Why Reinforcement Learning Will Eat White-Collar Work & Frontier Labs Are the ONLY Ones at the Table
Sholto Douglas and Trenton Bricken, two Anthropic engineers, were on a recent Dwarkesh Patel episode; where they talked about how AI research labs do reinforcement learning on frontier models to automate white collar jobs. The idea behind Reinforcement Learning is: give models data on a specific job function, let them try to accomplish different job tasks (often those with verifiable rewards), get feedback and iterate. Sholto even said:
"Even if you need to hand-spoon every single task to the model, it's like economically worthwhile to do so."
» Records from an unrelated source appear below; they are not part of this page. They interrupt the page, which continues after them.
MNXR165866: monoglucosyldiacylglycerol synthase

Reaction: UDP (MNXM1102128) + H(+) (MNXM1) + a 1,2-diacyl-3-O-(beta-D-glucopyranosyl)-sn-glycerol (MNXM726129) = a 1,2-diacyl-sn-glycerol (MNXM1108364) + UDP-alpha-D-glucose (MNXM1364019)
Mass and charge balanced.
Compounds:
- UDP (MNXM1102128; chebi:58223), C9H11N2O12P2, charge -3, SMILES O=C1C=CN([C@@H]2O[C@H](COP(=O)([O-])OP(=O)([O-])[O-])[C@@H](O)[C@H]2O)C(=O)N1
- H(+) (MNXM1; mnx:PROTON), H, charge 1, SMILES [H+]
- a 1,2-diacyl-3-O-(beta-D-glucopyranosyl)-sn-glycerol (MNXM726129; chebi:75799), C11H16O10*2, charge 0, SMILES [*]C(=O)OC[C@H](CO[C@@H]1O[C@H](CO)[C@@H](O)[C@H](O)[C@H]1O)OC([*])=O
- a 1,2-diacyl-sn-glycerol (MNXM1108364; chebi:17815), C5H6O5*2, charge 0, SMILES [*]C(=O)OC[C@H](CO)OC([*])=O
- UDP-alpha-D-glucose (MNXM1364019; chebi:58885), C15H22N2O17P2, charge -2, SMILES O=C1C=CN([C@@H]2O[C@H](COP(=O)([O-])OP(=O)([O-])O[C@H]3O[C@H](CO)[C@@H](O)[C@H](O)[C@H]3O)[C@@H](O)[C@H]2O)C(=O)N1
EC numbers: 2.4.1.336 (monoglucosyldiacylglycerol synthase)

The same reaction in each source database:
- Rhea 17285: a 1,2-diacyl-sn-glycerol + UDP-alpha-D-glucose = a 1,2-diacyl-3-O-(beta-D-glucopyranosyl)-sn-glycerol + UDP + H(+)
jmjd6 (ZFIN:ZDB-GENE-040426-17)
GO-CAM causal activity model. Organism: Danio rerio.

Annotated activities:
- jmjd6 acts causally upstream of or within phagocytosis [mutant phenotype: PMID 15469976]
HMR_3537 | 1-Vaccenoyl-Cholesterol, Cholesterol-Ester (18:1, Delta 11) + Cholesterol Ester -> 0.138 Cholest-5-En-3Beta-Yl Hexadecanoate + 0.0132 Cholest-5-En-3Beta-Yl Octadecanoate + 0.1958 Cholest-5-En-3B-Yl (9Z-Octadecenoate) + 0.5254 Cholest-5-En-3Beta-Yl (9Z,12Z-Octadecadienoate) + 0.0518 Cholest-5-En-3Beta-Yl (5Z,8Z,11Z,14Z-Eicosatetraenoate) + 0.0001 Cholest-5-En-3Beta-Yl (9Z-Hexadecenoate) + 0.0061 Cholest-5-En-3Beta-Yl (9Z,12Z,15Z-Octadecatrienoate) + 0.0001 Cholesterol-Ester-Gamma-Lin + 0.0001 Cholesterol-Ester-10,13,16,19-Docosa + 0.0001 Cholesterol-Ester-10,13,16-Docosa + 0.0001 Cholest-5-En-3B-Yl (9Z-Heptadecenoate) + 0.0001 Cholesterol-Ester-11,14,17-Eico + 0.0001 Cholest-5-En-3Beta-Yl (11Z,14Z-Eicosadienoate) + 0.0001 Cholesterol-Ester-11-Docose + 0.0001 Cholest-5-En-3Beta-Yl (11Z-Eicosenoate) + 0.0001 Cholesterol-Ester-12,15,18,21-Tetracosa + 0.0001 Cholesterol-Ester-13,16,19-Doco + 0.0001 Cholest-5-En-3Beta-Yl (13Z,16Z-Docosadienoate) + 0.0001 Cholest-5-En-3B-Yl (13Z-Docosenoate) + 0.0001 Cholesterol-Ester-13-Eicose + 0.0001 Cholesterol-Ester-13-Octade + 0.0001 Cholest-5-En-3Beta-Yl (15Z-Tetracosenoate) + 0.0041 Cholest-5-En-3Beta-Yl (4Z,7Z,10Z,13Z,16Z,19Z-Docosahexaenoate) + 0.0001 Cholesterol-Ester-4,7,10,13,16-Docosa + 0.0071 Cholest-5-En-3Beta-Yl (5Z,8Z,11Z,14Z,17Z-Eicosapentaenoate) + 0.0001 Cholesterol-Ester-5,8,11-Eico + 0.0001 Cholesterol-Ester-5-Tetra + 0.0001 Cholesterol-Ester-6,9,12,15,18,21-Tetra + 0.0001 Cholesterol-Ester-6,9,12,15,18-Tetraco + 0.0001 Cholesterol-Ester-6,9,12,15-Octa + 0.0001 Cholesterol-Ester-6,9-Octa + 0.0001 Cholest-5-En-3Beta-Yl (7Z,10Z,13Z,16Z,19Z-Docosapentaenoate) + 0.0001 Cholest-5-En-3Beta-Yl (7Z,10Z,13Z,16Z-Docosatetraenoate) + 0.0406 Cholesterol-Ester-7-Hexa + 0.0001 Cholesterol-Ester-7-Octade + 0.0001 Cholesterol-Ester-7-Tetrade + 0.0001 Cholesterol-Ester-8,11,14,17-Eico + 0.0001 Cholesterol-Ester-8,11-Eico + 0.0001 Cholesterol-Ester-9,12,15,18,21-Tetra + 0.0001 Cholesterol-Ester-9,12,15,18-Tetraco + 0.0001 Cholesterol-Ester-9-Eicose + 0.0001 Cholesterol-Ester-9-Heptade + 0.0001 Cholesterol-Ester-9-Octa + 0.0001 Cholest-5-En-3B-Yl (9Z-Tetradecenoate) + 0.005 Cholest-5-En-3Beta-Yl (8Z,11Z,14Z-Eicosatrienoate) + 0.0001 Cholest-5-En-3Beta-Yl Docosanoate + 0.0001 Cholest-5-En-3Beta-Yl Eicosanoate + 0.0001 Cholesterol-Ester-Heneico + 0.0001 Cholest-5-En-3B-Yl (Heptadecanoate) + 0.0001 Cholesterol-Ester-Hexacosa + 0.0001 Cholesterol-Ester-Hexecose + 0.0001 Cholest-5-En-3Beta-Yl Dodecanoate + 0.0081 Cholest-5-En-3Beta-Yl Tetradecanoate + 0.0001 Cholest-5-En-3Beta-Yl Nonadecanoate + 0.0001 Cholest-5-En-3B-Yl (Pentadecanoate) + 0.0001 Cholesterol-Ester-Tetraco + 0.0001 Cholesterol-Ester-Trico + 0.0001 Cholesterol-Ester-Tridec | lysosome | 2.3.1.16, 1.1.1.211 | - | -
Steryl-Ester Acylhydrolase | H2O + Cholest-5-En-3Beta-Yl (9Z-Hexadecenoate) -> H+ + Cholesterol + Hexadecenoate (N-C16:1) | lysosome | 3.1.1.13 | LIPA or CEL | -
Steryl-Ester Acylhydrolase | H2O + Cholest-5-En-3Beta-Yl (9Z,12Z,15Z-Octadecatrienoate) -> H+ + Cholesterol + Alpha-Linolenate | lysosome | 3.1.1.13 | LIPA or CEL | -
Steryl-Ester Acylhydrolase | H2O + Cholesterol-Ester-Gamma-Lin -> H+ + Cholesterol + Gamma-Linolenate | lysosome | 3.1.1.13 | LIPA or CEL | -
Steryl-Ester Acylhydrolase | H2O + Cholesterol-Ester-10,13,16,19-Docosa -> H+ + Cholesterol + 10Z,13Z,16Z,19Z-Docosatetraenoic Acid | lysosome | 3.1.1.13 | LIPA or CEL | -
Steryl-Ester Acylhydrolase | H2O + Cholesterol-Ester-10,13,16-Docosa -> H+ + Cholesterol + 10Z,13Z,16Z-Docosatriynoic Acid | lysosome | 3.1.1.13 | LIPA or CEL | -
Steryl-Ester Acylhydrolase | H2O + Cholest-5-En-3B-Yl (9Z-Heptadecenoate) -> H+ + Cholesterol + 10Z-Heptadecenoic Acid | lysosome | 3.1.1.13 | LIPA or CEL | -
Steryl-Ester Acylhydrolase | H2O + Cholesterol-Ester-11,14,17-Eico -> H+ + Cholesterol + 11Z,14Z,17Z-Eicosatrienoic Acid | lysosome | 3.1.1.13 | LIPA or CEL | -
Steryl-Ester Acylhydrolase | H2O + Cholest-5-En-3Beta-Yl (11Z,14Z-Eicosadienoate) -> H+ + Cholesterol + 11Z,14Z-Eicosadienoic Acid | lysosome | 3.1.1.13 | LIPA or CEL | -
Steryl-Ester Acylhydrolase | H2O + Cholesterol-Ester-11-Docose -> H+ + Cholesterol + 11Z-Docosenoic Acid | lysosome | 3.1.1.13 | LIPA or CEL | -
Steryl-Ester Acylhydrolase | H2O + Cholest-5-En-3Beta-Yl (11Z-Eicosenoate) -> H+ + Cholesterol + 11-Cis-Eicosenoate | lysosome | 3.1.1.13 | LIPA or CEL | -
Steryl-Ester Acylhydrolase | H2O + Cholesterol-Ester-12,15,18,21-Tetracosa -> H+ + Cholesterol + 12Z,15Z,18Z,21Z-Tetracosatetraenoic Acid | lysosome | 3.1.1.13 | LIPA or CEL | -
Steryl-Ester Acylhydrolase | H2O + Cholesterol-Ester-13,16,19-Doco -> H+ + Cholesterol + 13Z,16Z,19Z-Docosatrienoic Acid | lysosome | 3.1.1.13 | LIPA or CEL | -
Steryl-Ester Acylhydrolase | H2O + Cholest-5-En-3Beta-Yl (13Z,16Z-Docosadienoate) -> H+ + Cholesterol + 13Z,16Z-Docosadienoic Acid | lysosome | 3.1.1.13 | LIPA or CEL | -
Steryl-Ester Acylhydrolase | H2O + Cholest-5-En-3B-Yl (13Z-Docosenoate) -> H+ + Cholesterol + 13-Docosenoate | lysosome | 3.1.1.13 | LIPA or CEL | -
Steryl-Ester Acylhydrolase | H2O + Cholesterol-Ester-13-Eicose -> H+ + Cholesterol + 13Z-Eicosenoic Acid | lysosome | 3.1.1.13 | LIPA or CEL | -
Steryl-Ester Acylhydrolase | H2O + Cholesterol-Ester-13-Octade -> H+ + Cholesterol + 13Z-Octadecenoic Acid | lysosome | 3.1.1.13 | LIPA or CEL | -
Steryl-Ester Acylhydrolase | H2O + Cholest-5-En-3Beta-Yl (15Z-Tetracosenoate) -> H+ + Cholesterol + Nervonic Acid | lysosome | 3.1.1.13 | LIPA or CEL | -
Steryl-Ester Acylhydrolase | H2O + Cholest-5-En-3Beta-Yl (4Z,7Z,10Z,13Z,16Z,19Z-Docosahexaenoate) -> H+ + Cholesterol + Cervonic Acid, C22:6 N-3 | lysosome | 3.1.1.13 | LIPA or CEL | -
Steryl-Ester Acylhydrolase | H2O + Cholesterol-Ester-4,7,10,13,16-Docosa -> H+ + Cholesterol + (4Z,7Z,10Z,13Z,16Z)-Docosa-4,7,10,13,16-Pentaenoic Acid | lysosome | 3.1.1.13 | LIPA or CEL | -
Steryl-Ester Acylhydrolase | H2O + Cholest-5-En-3Beta-Yl (5Z,8Z,11Z,14Z,17Z-Eicosapentaenoate) -> H+ + Cholesterol + Timnodonic Acid C20:5, N-3 | lysosome | 3.1.1.13 | LIPA or CEL | -
Steryl-Ester Acylhydrolase | H2O + Cholesterol-Ester-5,8,11-Eico -> Cholesterol + 5Z,8Z,11Z-Eicosatrienoic Acid | lysosome | 3.1.1.13 | LIPA or CEL | -
Steryl-Ester Acylhydrolase | H2O + Cholesterol-Ester-5-Tetra -> H+ + Cholesterol + 5Z-Tetradecenoic Acid | lysosome | 3.1.1.13 | LIPA or CEL | -
Steryl-Ester Acylhydrolase | H2O + Cholesterol-Ester-6,9,12,15,18,21-Tetra -> H+ + Cholesterol + 6Z,9Z,12Z,15Z,18Z,21Z-Tetracosahexaenoic Acid | lysosome | 3.1.1.13 | LIPA or CEL | -
Steryl-Ester Acylhydrolase | H2O + Cholesterol-Ester-6,9,12,15,18-Tetraco -> H+ + Cholesterol + 6Z,9Z,12Z,15Z,18Z-Tetracosapentaenoic Acid | lysosome | 3.1.1.13 | LIPA or CEL | -
Steryl-Ester Acylhydrolase | H2O + Cholesterol-Ester-6,9,12,15-Octa -> H+ + Cholesterol + Stearidonic Acid C18:4, N-3 | lysosome | 3.1.1.13 | LIPA or CEL | -
Steryl-Ester Acylhydrolase | H2O + Cholesterol-Ester-6,9-Octa -> H+ + Cholesterol + Linoelaidic Acid (All Trans C18:2) | lysosome | 3.1.1.13 | LIPA or CEL | -
Steryl-Ester Acylhydrolase | H2O + Cholest-5-En-3Beta-Yl (7Z,10Z,13Z,16Z,19Z-Docosapentaenoate) -> H+ + Cholesterol + Docosapentaenoic Acid | lysosome | 3.1.1.13 | LIPA or CEL | -
Steryl-Ester Acylhydrolase | H2O + Cholest-5-En-3Beta-Yl (7Z,10Z,13Z,16Z-Docosatetraenoate) -> H+ + Cholesterol + Adrenic Acid | lysosome | 3.1.1.13 | LIPA or CEL | -
Steryl-Ester Acylhydrolase | H2O + Cholesterol-Ester-7-Hexa -> H+ + Cholesterol + 7Z-Hexadecenoic Acid | lysosome | 3.1.1.13 | LIPA or CEL | -
Steryl-Ester Acylhydrolase | H2O + Cholesterol-Ester-7-Octade -> H+ + Cholesterol + 7Z-Octadecenoic Acid | lysosome | 3.1.1.13 | LIPA or CEL | -
Steryl-Ester Acylhydrolase | H2O + Cholesterol-Ester-7-Tetrade -> H+ + Cholesterol + 7Z-Tetradecenoic Acid | lysosome | 3.1.1.13 | LIPA or CEL | -
Steryl-Ester Acylhydrolase | H2O + Cholesterol-Ester-8,11,14,17-Eico -> H+ + Cholesterol + Omega-3-Arachidonic Acid | lysosome | 3.1.1.13 | LIPA or CEL | -
Steryl-Ester Acylhydrolase | H2O + Cholesterol-Ester-8,11-Eico -> H+ + Cholesterol + 8Z,11Z-Eicosadienoic Acid | lysosome | 3.1.1.13 | LIPA or CEL | -
Steryl-Ester Acylhydrolase | H2O + Cholesterol-Ester-9,12,15,18,21-Tetra -> H+ + Cholesterol + 9Z,12Z,15Z,18Z,21Z-Tetracosapentaenoic Acid | lysosome | 3.1.1.13 | LIPA or CEL | -
Steryl-Ester Acylhydrolase | H2O + Cholesterol-Ester-9,12,15,18-Tetraco -> H+ + Cholesterol + 9Z,12Z,15Z,18Z-Tetracosatetraenoic Acid | lysosome | 3.1.1.13 | LIPA or CEL | -
Steryl-Ester Acylhydrolase | H2O + Cholesterol-Ester-9-Eicose -> H+ + Cholesterol + 9Z-Eicosenoic Acid | lysosome | 3.1.1.13 | LIPA or CEL | -
Steryl-Ester Acylhydrolase | H2O + Cholesterol-Ester-9-Heptade -> H+ + Cholesterol + 9Z-Heptadecenoic Acid | lysosome | 3.1.1.13 | LIPA or CEL | -
Steryl-Ester Acylhydrolase | H2O + Cholesterol-Ester-9-Octa -> H+ + Cholesterol + (9E)-Octadecenoic Acid | lysosome | 3.1.1.13 | LIPA or CEL | -
Steryl-Ester Acylhydrolase | H2O + Cholest-5-En-3B-Yl (9Z-Tetradecenoate) -> H+ + Cholesterol + 9E-Tetradecenoic Acid (N-C14:1) | lysosome | 3.1.1.13 | LIPA or CEL | -
Steryl-Ester Acylhydrolase | H2O + Cholest-5-En-3Beta-Yl (8Z,11Z,14Z-Eicosatrienoate) -> H+ + Cholesterol + Dihomo-Gamma-Linolenate | lysosome | 3.1.1.13 | LIPA or CEL | -
Steryl-Ester Acylhydrolase | H2O + Cholest-5-En-3Beta-Yl Docosanoate -> H+ + Cholesterol + Docosanoic Acid | lysosome | 3.1.1.13 | LIPA or CEL | -
Steryl-Ester Acylhydrolase | H2O + Cholest-5-En-3Beta-Yl Eicosanoate -> H+ + Cholesterol + Arachidic Acid | lysosome | 3.1.1.13 | LIPA or CEL | -
Steryl-Ester Acylhydrolase | H2O + Cholesterol-Ester-Heneico -> H+ + Cholesterol + Heneicosanoic Acid | lysosome | 3.1.1.13 | LIPA or CEL | -
Steryl-Ester Acylhydrolase | H2O + Cholest-5-En-3B-Yl (Heptadecanoate) -> H+ + Cholesterol + Margaric Acid | lysosome | 3.1.1.13 | LIPA or CEL | -
Steryl-Ester Acylhydrolase | H2O + Cholesterol-Ester-Hexacosa -> H+ + Cholesterol + Cerotic Acid | lysosome | 3.1.1.13 | LIPA or CEL | -
Steryl-Ester Acylhydrolase | H2O + Cholesterol-Ester-Hexecose -> H+ + Cholesterol + 17Z-Hexacosenoic Acid | lysosome | 3.1.1.13 | LIPA or CEL | -
Steryl-Ester Acylhydrolase | H2O + Cholest-5-En-3Beta-Yl Dodecanoate -> H+ + Cholesterol + Dodecanoic Acid | lysosome | 3.1.1.13 | LIPA or CEL | -
Steryl-Ester Acylhydrolase | H2O + Cholest-5-En-3Beta-Yl Tetradecanoate -> H+ + Cholesterol + Tetradecanoic Acid | lysosome | 3.1.1.13 | LIPA or CEL | -
Steryl-Ester Acylhydrolase | H2O + Cholest-5-En-3Beta-Yl Nonadecanoate -> H+ + Cholesterol + Nonadecanoic Acid | lysosome | 3.1.1.13 | LIPA or CEL | -
Steryl-Ester Acylhydrolase | H2O + Cholest-5-En-3B-Yl (Pentadecanoate) -> H+ + Cholesterol + Pentadecanoic Acid | lysosome | 3.1.1.13 | LIPA or CEL | -
(R)-Mevalonate:NADP+ Oxidoreductase (Coa Acylating) | 2 H+ + Hydroxymethylglutaryl Coenzyme A + 2 NADPH -> CoA + 2 NADP+ + (R)-Mevalonate | peroxisome | 1.1.1.34 | HMGCR | 10698924, 11108725, 12454262, 3745272, 3883347
Mevalonate Kinase (ATP) | ATP + (R)-Mevalonate -> H+ + ADP + (R)-5-Phosphonatomevalonate | peroxisome | 2.7.1.36 | MVK | 11111079
hsa-miR-3910
Homo sapiens, miRTarBase

Content: experimentally tested microRNA to target interactions; genes are those of the organism named

Weak evidence from HITS-CLIP, PMID 19536157 (4):
B4GALNT3, DLEU1, FSTL3, MAPKAPK5

Weak evidence from HITS-CLIP, PMID 21572407 (1):
- COL13A1 (collagen type XIII alpha 1 chain)

Weak evidence from HITS-CLIP, PMID 23313552 (5):
BAHD1, RPL14, MAN2B2, CDK1, PLLP

Weak evidence from HITS-CLIP, PMID 23824327 (9):
- ADRB3 (adrenoceptor beta 3)
- CD1D (CD1d molecule)
- GJD2 (gap junction protein delta 2)
- MYO10 (myosin X)
- PDE11A (phosphodiesterase 11A)
- SOX9 (SRY-box transcription factor 9)
- TMEM181 (transmembrane protein 181)
- UBXN2B (UBX domain protein 2B)
- ZNF724 (zinc finger protein 724)

Weak evidence from HITS-CLIP, PMID 27418678 (2):
- ARSD (arylsulfatase D)
- LDB1 (LIM domain binding 1)

Weak evidence from PAR-CLIP, PMID 20371350 (39):
- GXYLT1 (glucoside xylosyltransferase 1)
- CHSY1 (chondroitin sulfate synthase 1)
- VAMP3 (vesicle associated membrane protein 3)
- SNX18 (sorting nexin 18)
- ANP32E (acidic nuclear phosphoprotein 32 family member E)
- LYSMD3 (LysM domain containing 3)
- SFT2D3 (SFT2 domain containing 3)
- ZFP36L1 (ZFP36 like 1 zinc finger CCCH-type)
- CENPQ (centromere protein Q)
- PARP16 (poly(ADP-ribose) polymerase family member 16)
- LRRC1 (leucine rich repeat containing 1)
- ZNF207 (zinc finger protein 207)
- KLHL42 (kelch like family member 42)
- FANCF (FA complementation group F)
- PCCB (propionyl-CoA carboxylase subunit beta)
- QKI (QKI, KH domain containing RNA binding)
- NCMAP (non-compact myelin associated protein)
- EIF5 (eukaryotic translation initiation factor 5)
- OTUD1 (OTU deubiquitinase 1)
- POC1B-GALNT4 (POC1B-GALNT4 readthrough)
- ZWINT (ZW10 interacting kinetochore protein)
- PTBP1 (polypyrimidine tract binding protein 1)
- TMEM41A (transmembrane protein 41A)
- PPP2R2A (protein phosphatase 2 regulatory subunit Balpha)
- MRPL49 (mitochondrial ribosomal protein L49)
- SERTAD3 (SERTA domain containing 3)
- NFIX (nuclear factor I X)
- RO60 (Ro60, Y RNA binding protein)
- ZNF281 (zinc finger protein 281)
- GALNT4 (polypeptide N-acetylgalactosaminyltransferase 4)
- CREBRF (CREB3 regulatory factor)
- KLHL28 (kelch like family member 28)
- SCAMP4 (secretory carrier membrane protein 4)
- DDI2 (DDI proteasomal shuttling factor 2)
- SPRTN (SprT-like N-terminal domain)
- PTBP3 (polypyrimidine tract binding protein 3)
- LPCAT3 (lysophosphatidylcholine acyltransferase 3)
- GTF2E1 (general transcription factor IIE subunit 1)
- ITGB1 (integrin subunit beta 1)

Weak evidence from PAR-CLIP, PMID 21572407 (7):
- DDAH1 (dimethylarginine dimethylaminohydrolase 1)
- EFCAB14 (EF-hand calcium binding domain 14)
- FBXO28 (F-box protein 28)
- IFNAR2 (interferon alpha and beta receptor subunit 2)
- SMARCE1 (SWI/SNF related BAF chromatin remodeling complex subunit E1)
- ZNF460 (zinc finger protein 460)
- ZNF507 (zinc finger protein 507)

Weak evidence from PAR-CLIP, PMID 22012620 (4):
HEPHL1, ZNF582, AMOTL1, ATXN7L1

Weak evidence from PAR-CLIP, PMID 22100165 (4):
- CAND1 (cullin associated and neddylation dissociated 1)
- NFAT5 (nuclear factor of activated T cells 5)
- RD3 (RD3 regulator of GUCY2D)
- ZNF514 (zinc finger protein 514)

Weak evidence from PAR-CLIP, PMID 22291592 (1):
- KCNJ6 (potassium inwardly rectifying channel subfamily J member 6)

Weak evidence from PAR-CLIP, PMID 23446348 (6):
- CEP104 (centrosomal protein 104)
- KLHL15 (kelch like family member 15)
- MYLIP (myosin regulatory light chain interacting protein)
- PI4K2B (phosphatidylinositol 4-kinase type 2 beta)
- SLC16A1 (solute carrier family 16 member 1)
- ZNF772 (zinc finger protein 772)

Weak evidence from PAR-CLIP, PMID 23592263 (20):
SLC71A2, ITPRIP, TNPO2, RNF41, PLIN3, CARNMT1, ARHGAP1, AKIRIN1, TMTC1, PRR14L, MTDH, PANK2, COMMD5, DDX52, PGM2L1, SRP9, TIPIN, ZFP69B, METTL1, ICMT

Weak evidence from PAR-CLIP, PMID 23708386 (1):
- AREL1 (apoptosis resistant E3 ubiquitin protein ligase 1)

Weak evidence from PAR-CLIP, PMID 24398324 (1):
CDK4

Weak evidence from PAR-CLIP, PMID 26701625 (10):
- AGO2 (argonaute RISC catalytic component 2)
- DCUN1D5 (defective in cullin neddylation 1 domain containing 5)
- MLLT1 (MLLT1 super elongation complex subunit)
- NFIC (nuclear factor I C)
- PNPLA2 (patatin like domain 2, triacylglycerol lipase)
- SART3 (spliceosome associated factor 3, U4/U6 recycling protein)
- STK35 (serine/threonine kinase 35)
- STK4 (serine/threonine kinase 4)
- TMEM41B (transmembrane protein 41B)
- WDR82 (WD repeat domain 82)

Weak evidence from PAR-CLIP, PMID 27292025 (7):
GNL3L, RMDN1, SMU1, ATP6V1E1, CDKN1A, MAGEA12, ZCCHC4
MNXR120198: UDP-N-acetylglucosamine--dolichyl-phosphate N-acetylglucosaminyltransferase

Reaction: UDP (MNXM1102128) + an archaeal dolichyl N-acetyl-alpha-D-glucosaminyl phosphate (MNXM729126) = UDP-N-acetyl-alpha-D-glucosamine (MNXM1104529) + an archeal dolichol phosphate (MNXM1106790)
Mass and charge balanced.
Compounds:
- UDP (MNXM1102128; chebi:58223), C9H11N2O12P2, charge -3, SMILES O=C1C=CN([C@@H]2O[C@H](COP(=O)([O-])OP(=O)([O-])[O-])[C@@H](O)[C@H]2O)C(=O)N1
- an archaeal dolichyl N-acetyl-alpha-D-glucosaminyl phosphate (MNXM729126; metacycM:Archeal-Dil-GlcNAc-P), C63H107NO9P, charge -1, SMILES CC(=O)N[C@H]1[C@@H](OP(=O)([O-])OCCC(C)CC/C=C(/C)CC/C=C(/C)CC/C=C(/C)CC/C=C(/C)CC/C=C(/C)CC/C=C(/C)CC/C=C(/C)CC/C=C(\C)CC/C=C(\C)CCCC(C)C)O[C@H](CO)[C@@H](O)[C@@H]1O
- UDP-N-acetyl-alpha-D-glucosamine (MNXM1104529; chebi:57705), C17H25N3O17P2, charge -2, SMILES CC(=O)N[C@H]1[C@@H](OP(=O)([O-])OP(=O)([O-])OC[C@H]2O[C@@H](N3C=CC(=O)NC3=O)[C@H](O)[C@@H]2O)O[C@H](CO)[C@@H](O)[C@@H]1O
- an archeal dolichol phosphate (MNXM1106790; metacycM:Archeal-Dolichol-P), C55H93O4P, charge -2, SMILES C/C(=C/CC/C(C)=C\CC/C(C)=C\CC/C(C)=C\CCC(C)CCOP(=O)([O-])[O-])CC/C=C(/C)CC/C=C(/C)CC/C=C(/C)CC/C=C(\C)CC/C=C(\C)CCCC(C)C
EC numbers: 2.4.1.153 (UDP-N-acetylglucosamine--dolichyl-phosphate N-acetylglucosaminyltransferase)

The same reaction in each source database:
- MetaCyc RXN-16569: omega-saturated C55 dolichol phosphate + UDP-N-acetyl-alpha-D-glucosamine => N-acetyl-alpha-D-glucosaminyl-(C55 omega-saturated dolichyl phosphate) + UDP
- ModelSEED rxn47138: UDP-N-acetylglucosamine + H+ + omega-saturated C55 dolichol phosphate = UDP + N-acetyl-alpha-D-glucosaminyl-(C55 omega-saturated dolichyl phosphate)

With Dario's 50% estimate of white collar job loss by 2027 in mind, things start to get real. The TAM of all white-collar salaries is so astronomically high that the CapEx to automate it is completely justified. This is why labs are racing to specialize their models for enterprise. Once a frontier lab can lock in a company like Goldman Sachs; model feedback, data and results form an increasingly relevant moat.*
Why Pre-Training Isn't Enough
Why wasn't dumping all code on Github/internet into pre-training enough to teach models to be good at coding?
*A moat against other frontier labs, who I will argue, through the power of RL, become effectively the only possible incumbents.
Simply looking at vast amounts of code doesn't inherently embed the process of understanding, debugging, and refining code into the model. Iteratively adjusting model weights in a trial & error process, was what ultimately enabled LLMs to learn and generalize coding skills.
Coding happened to be the first domain where this worked because it has a natural verifiable reward signal — code either runs or it doesn't. The principle still applies universally, but non-verifiable tasks pose more challenges when doing RL at scale.
For simple tasks, the reasoning trace — the sequence of intermediate steps between input and output — closely mirrors paths the model has seen thousands of times in training data. RL forces the model to learn how to navigate rather than where others have already walked.
Prompting and Agentic Scaffolding are Hitting a Ceiling
Prompting essentially guides the initial activation of the model's pre-existing, learned patterns. It's like giving the model a starting point – a particular initial configuration in the latent space, nudging the model to explore a pre-existing area of the latent space that happens to be somewhat aligned with the prompt's goal.
Agentic architectures — tool use, retrieval augmentation, multi-step planning, self-reflection loops — solve real problems: they extend what a model can do in a single inference pass.
But they're orchestration layers. They decide when to call the model and what to feed it, but they don't change what the model is capable of reasoning through. This isn't an argument that prompting and agentic frameworks are useless. They're necessary infrastructure. The agent still needs to know when to use which tool, how to decompose a task, when to escalate.
Enterprise Land Grab
Anthropic has been embedding engineers at Goldman Sachs for six months to create AI agents that handle trade accounting, compliance, and client onboarding. OpenAI is doing the same thing. They've hired over 100 former investment bankers from JPMorgan, Goldman, and Morgan Stanley to write prompts and build financial models for IPOs, restructurings, and other transaction types following Wall Street conventions. If you train AI on institutional knowledge that isn't abundant in public datasets and make the best LLM for financial modeling, worst case you're the go-to model provider for that industry. Best case: you completely automate large amounts of work, which gives you more data, which makes your models better.
Notes
We're getting close to AGI-as-tool which basically is a semantic SAT solver: given an input task description, either find a solution, or return that no solution has been found after N tokens of search. RSI here just looks like 9s + efficiency — doesn't auto imply AGI-as-employee.